25 October, 2010

There isn't a word for what I'm going to be when I grow up.

I make a lot of plans and to-do lists and whathaveyous. I'm trying to do that now and realizing I don't really want to. I am reconciling, recoiling, remarkable.

We haven't talked about it but I'm pretty sure my mom took some time off to "find herself." When else could she find time to hitch-hike to Alaska? I'm hoping she remembers how good that time was for her and her mental health when I tell her this weekend that I'm dropping out of society as much as possible. I know my parents will always love me but I also want them to be proud of me. I'm sure they'd have a much harder time saying, "Oh, Susan? She's... quit school and is working full-time! Yeah, we're proud of our average girl!" I'm not any less valuable because I don't strive to be rich, famous, or ridiculously well-off, right? I hope not.

So, I have a plan? An idea? A goal? I know what I'm doing right now is not working. I know how to get out of it.
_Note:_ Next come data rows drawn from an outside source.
  K6301_23480: carbohydrate ABC transporter permease [K10119]
  K6301_09080: carbohydrate ABC transporter permease [K10119]
  K6301_11025: sugar ABC transporter substrate-binding protein [K10227]
  K6301_23650: sugar ABC transporter substrate-binding protein [K10227]
  K6301_23665: sugar ABC transporter permease [K10228]
  K6301_11020: sugar ABC transporter permease [K10228]
  K6301_23670: carbohydrate ABC transporter permease [K10229]
  K6301_11015: carbohydrate ABC transporter permease [K10229]
  K6301_01720: ABC transporter substrate-binding protein [K10232]
  K6301_01725: sugar ABC transporter permease [K10233]
  K6301_01730: carbohydrate ABC transporter permease [K10234]
  ugpC (K6301_01740): sn-glycerol-3-phosphate ABC transporter ATP-binding protein UgpC [K10235]
  K6301_24525: ABC transporter substrate-binding protein [K10236]
  K6301_24540: sugar ABC transporter permease [K10237]
  K6301_24545: carbohydrate ABC transporter permease [K10238]
  K6301_21935: substrate-binding domain-containing protein [K23545]
  K6301_21925: ABC transporter permease [K23546]
  K6301_21985: ABC transporter permease [K23546]
  K6301_21930: sugar ABC transporter ATP-binding protein [K23547]
  K6301_10765: sugar ABC transporter substrate-binding protein [K10546]
  K6301_10755: sugar ABC transporter permease [K10547]
  K6301_10760: sugar ABC transporter ATP-binding protein [K10548; EC 7.5.2.-]
  K6301_07960: MCE family protein [K02067]
  K6301_07970: ABC transporter permease [K02066]
  K6301_07965: ATP-binding cassette domain-containing protein [K02065]
  K6301_06930: BMP family ABC transporter substrate-binding protein [K07335]
  K6301_15640: BMP family ABC transporter substrate-binding protein [K07335]
  K6301_16850: BMP family protein [K07335]
  K6301_16865: BMP family ABC transporter substrate-binding protein [K07335]
  K6301_06940: ABC transporter permease [K23535]
  K6301_15625: ABC transporter permease [K23535]
  K6301_16835: ABC transporter permease [K23535]
  K6301_16875: ABC transporter permease [K23535]
  K6301_06935: ABC transporter permease [K23536]
  K6301_15620: ABC transporter permease [K23536]
  K6301_16830: ABC transporter permease [K23536]
  K6301_16880: ABC transporter permease [K23536]
  K6301_06945: ABC transporter ATP-binding protein [K23537]
  K6301_15630: ABC transporter ATP-binding protein [K23537]
  K6301_16840: ABC transporter ATP-binding protein [K23537]
  K6301_16870: ABC transporter ATP-binding protein [K23537]
  K6301_08405: ABC transporter substrate-binding protein [K17315]
  K6301_12435: ABC transporter substrate-binding protein [K17315]
  K6301_19615: ABC transporter substrate-binding protein [K17315]
  K6301_08400: sugar ABC transporter permease [K17316]
  K6301_12440: sugar ABC transporter permease [K17316]
  K6301_19610: sugar ABC transporter permease [K17316]
  K6301_08395: carbohydrate ABC transporter permease [K17317]
  K6301_12445: carbohydrate ABC transporter permease [K17317]
  K6301_19605: carbohydrate ABC transporter permease [K17317]
Trehalose biosynthesis I

Organism: Vigna unguiculata
Source: Plant Reactome R-VUN-1119516; GO: trehalose biosynthetic process (GO:0005992)

Inferred computationally, by protein orthology, from the curated rice pathway; names of forms and residue numbers follow that pathway's proteins.

Parent pathway: Carbohydrate metabolism

Steps in order:

Reaction 1: alpha,alpha-trehalose-phosphate synthase (UDP-forming)
Reaction: G6P + UDP-Glc -> UDP + αα-T6P + H+
Takes place in: cytosol
Catalyst: alpha,alpha-trehalose-phosphate synthase (UDP-forming), alpha,alpha-trehalose-phosphate synthase (UDP-forming) activity (EC 2.4.1.15)
Where:
  G6P = alpha-D-glucose 6-phosphate(2-)
  UDP-Glc = UDP-alpha-D-glucose(2-)
  αα-T6P = alpha,alpha-trehalose 6-phosphate
  alpha,alpha-trehalose-phosphate synthase (UDP-forming) = any of Vigun02g017600.v1.2, Homologues of trehalose-6-phosphate synthase (LOC_OS05G44210.1), Homologues of trehalose-6-phosphate synthase (LOC_OS09G20990.1), Vigun03g378000.v1.2
  Homologues of trehalose-6-phosphate synthase (LOC_OS05G44210.1) = any of Vigun05g178300.v1.2, Vigun11g044400.v1.2, Vigun03g093200.v1.2
  Homologues of trehalose-6-phosphate synthase (LOC_OS09G20990.1) = any of Vigun02g076000.v1.2, Vigun03g238000.v1.2, Vigun09g084600.v1.2
Leads to: step 2

Reaction 2: Trehalose-phosphatase
Reaction: αα-T6P + H2O -> alpha,alpha'-trehalose + Pi
Takes place in: cytosol
Catalyst: Homologues of trehalose-phosphatase (LOC_Os10g40550), trehalose-phosphatase activity (EC 3.1.3.12)
Where:
  Homologues of trehalose-phosphatase (LOC_Os10g40550) = any of Vigun01g008900.v1.2, Vigun11g220400.v1.2

Genes (10): Vigun01g008900.v1.2, Vigun02g017600.v1.2, Vigun02g076000.v1.2, Vigun03g093200.v1.2, Vigun03g238000.v1.2, Vigun03g378000.v1.2, Vigun05g178300.v1.2, Vigun09g084600.v1.2, Vigun11g044400.v1.2, Vigun11g220400.v1.2
- GTP [cytosol] + H2O [cytosol] + Fe2+ [periplasm] → Fe2+ [cytosol] + GDP [cytosol] + H+ [cytosol] + Phosphate [cytosol]. Iron (II) transport via ABC system (GTP) (periplasm), encoded by WP_068716257.1.
- GTP [cytosol] + H2O [cytosol] + Fe3+ [periplasm] → Fe3+ [cytosol] + GDP [cytosol] + H+ [cytosol] + Phosphate [cytosol]. Iron (III) transport via ABC system (GTP) (periplasm), encoded by WP_068716257.1.
- Enterochelin [cytosol] + H+ [periplasm] → H+ [cytosol] + Enterochelin [periplasm]. Enterochelin transport (secretion), no gene assigned.
- Phosphoenolpyruvate [cytosol] + D-Fructose [periplasm] → D-Fructose 1-phosphate [cytosol] + Pyruvate [cytosol]. D-fructose transport via PEP:Pyr PTS (periplasm), encoded by (WP_068714758.1 and WP_068715177.1) or (WP_068714758.1 and WP_068715177.1 and WP_068719597.1) or (WP_068714758.1 and WP_068715177.1 and WP_068719435.1 and WP_068719597.1).
- D-Gluconate [periplasm] + H+ [periplasm] ⇌ D-Gluconate [cytosol] + H+ [cytosol]. D-gluconate transport via proton symport, reversible (periplasm), encoded by WP_068718558.1.
- Phosphoenolpyruvate [cytosol] + D-Glucose [periplasm] → D-Glucose 6-phosphate [cytosol] + Pyruvate [cytosol]. D-glucose transport via PEP:Pyr PTS (periplasm), encoded by WP_068715177.1 and WP_068717772.1.
- L-Glutamate [periplasm] + H+ [periplasm] ⇌ L-Glutamate [cytosol] + H+ [cytosol]. L-glutamate transport via proton symport, reversible (periplasm), encoded by WP_068718446.1.
- 4-Aminobutanoate [cytosol] + L-Glutamate [periplasm] ⇌ L-Glutamate [cytosol] + 4-Aminobutanoate [periplasm]. 4-aminobutyrate/glutamate antiport (periplasm), no gene assigned.
- 4-Aminobutanoate [periplasm] + H+ [periplasm] → 4-Aminobutanoate [cytosol] + H+ [cytosol]. 4-aminobutyrate transport in via proton symport (periplasm), encoded by WP_068719594.1.
- D-Glyceraldehyde [periplasm] ⇌ D-Glyceraldehyde [cytosol]. Glyceraldehyde facilitated diffusion (periplasm), encoded by WP_068716171.1.
- Glycerol [cytosol] ⇌ Glycerol [periplasm]. Glycerol transport via channel (periplasm), encoded by WP_068716171.1 or spontaneous.
- Guanine [periplasm] + H+ [periplasm] → Guanine [cytosol] + H+ [cytosol]. Guanine transport in via proton symport (periplasm), encoded by WP_068715763.1.
- H2O [periplasm] ⇌ H2O [cytosol]. H2O transport via diffusion (periplasm), encoded by spontaneous.
- H2 [periplasm] ⇌ H2 [cytosol]. Hydrogen transport diffusion (periplasm), encoded by spontaneous.
- H+ [periplasm] + Hexanoate (n-C6:0) [periplasm] ⇌ H+ [cytosol] + Hexanoate (n-C6:0) [cytosol]. Hexanoate transport via proton symport, reversible (periplasm), no gene assigned.
- H+ [periplasm] + L-Histidine [periplasm] ⇌ H+ [cytosol] + L-Histidine [cytosol]. L-histidine reversible transport via proton symport (periplasm), encoded by WP_068719594.1.
- H+ [periplasm] + Hypoxanthine [periplasm] → H+ [cytosol] + Hypoxanthine [cytosol]. Hypoxanthine transport in via proton symport (periplasm), encoded by WP_068715763.1.
- ATP [cytosol] + H2O [cytosol] + KDO(2)-lipid IV(A) [cytosol] → ADP [cytosol] + H+ [cytosol] + Phosphate [cytosol] + KDO(2)-lipid IV(A) [periplasm]. KDO(2)-lipid IV A transport via ABC system (periplasm), encoded by WP_068715123.1 or WP_068719522.1.
- ATP [cytosol] + H2O [cytosol] + Maltohexaose [periplasm] → ADP [cytosol] + H+ [cytosol] + Maltohexaose [cytosol] + Phosphate [cytosol]. Maltohexaose transport via ABC system (periplasm), no gene assigned.
- Phosphoenolpyruvate [cytosol] + Maltose [periplasm] → Maltose 6'-phosphate [cytosol] + Pyruvate [cytosol]. Maltose transport via PEP:Pyr PTS (periplasm), encoded by WP_068715177.1 and WP_068717772.1.
- Methanol [periplasm] ⇌ Methanol [cytosol]. Methanol reversible transport via diffusion (periplasm), encoded by spontaneous.
- Formate [cytosol] + Oxalate [periplasm] ⇌ Oxalate [cytosol] + Formate [periplasm]. Oxalate:Formate antiporter (periplasm), encoded by WP_068715296.1.
- ATP [cytosol] + H2O [cytosol] + 1,2-didodecanoyl-sn-glycerol 3-phosphate [cytosol] → ADP [cytosol] + H+ [cytosol] + Phosphate [cytosol] + 1,2-didodecanoyl-sn-glycerol 3-phosphate [periplasm]. Phosphatidate transport via ABC system (n-C12:0, periplasm), encoded by WP_068715123.1 or WP_068715311.1 or WP_068719522.1.
- ATP [cytosol] + H2O [cytosol] + 1,2-ditetradecanoyl-sn-glycerol 3-phosphate [cytosol] → ADP [cytosol] + H+ [cytosol] + Phosphate [cytosol] + 1,2-ditetradecanoyl-sn-glycerol 3-phosphate [periplasm]. Phosphatidate transport via ABC system (n-C14:0, periplasm), encoded by WP_068715123.1 or WP_068715311.1 or WP_068719522.1.
- ATP [cytosol] + H2O [cytosol] + 1,2-dihexadecanoyl-sn-glycerol 3-phosphate [cytosol] → ADP [cytosol] + H+ [cytosol] + Phosphate [cytosol] + 1,2-dihexadecanoyl-sn-glycerol 3-phosphate [periplasm]. Phosphatidate transport via ABC system (n-C16:0, periplasm), encoded by WP_068715123.1 or WP_068715311.1 or WP_068719522.1.
- ATP [cytosol] + H2O [cytosol] + 1,2-dihexadec-9-enoyl-sn-glycerol 3-phosphate [cytosol] → ADP [cytosol] + H+ [cytosol] + Phosphate [cytosol] + 1,2-dihexadec-9-enoyl-sn-glycerol 3-phosphate [periplasm]. Phosphatidate transport via ABC system (n-C16:1, periplasm), encoded by WP_068715123.1 or WP_068715311.1 or WP_068719522.1.
- ATP [cytosol] + H2O [cytosol] + 1,2-dioctadecanoyl-sn-glycerol 3-phosphate [cytosol] → ADP [cytosol] + H+ [cytosol] + Phosphate [cytosol] + 1,2-dioctadecanoyl-sn-glycerol 3-phosphate [periplasm]. Phosphatidate transport via ABC system (n-C18:0, periplasm), encoded by WP_068715123.1 or WP_068715311.1 or WP_068719522.1.
- ATP [cytosol] + H2O [cytosol] + 1,2-dioctadec-11-enoyl-sn-glycerol 3-phosphate [cytosol] → ADP [cytosol] + H+ [cytosol] + Phosphate [cytosol] + 1,2-dioctadec-11-enoyl-sn-glycerol 3-phosphate [periplasm]. Phosphatidate transport via ABC system (n-C18:1, periplasm), encoded by WP_068715123.1 or WP_068715311.1 or WP_068719522.1.
- ATP [cytosol] + H2O [cytosol] + Phosphatidylethanolamine (didodecanoyl, n-C12:0) [cytosol] → ADP [cytosol] + H+ [cytosol] + Phosphate [cytosol] + Phosphatidylethanolamine (didodecanoyl, n-C12:0) [periplasm]. Phosphatidylethanolamine transport via ABC system (n-C12:0, periplasm), encoded by WP_068715123.1 or WP_068715311.1 or WP_068719522.1.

For now, working a lot more to get a place in Gainesville with John. More working and saving to move to Colorado (Colorado! Who would've thunk it?). Working and making connections in the Cannabis Business (Cannabusiness?) until I get restless enough to make new plans. Ultimately, I want to be in Washington, in a house, adopt two kids.

Scary is exciting but nice is different from good.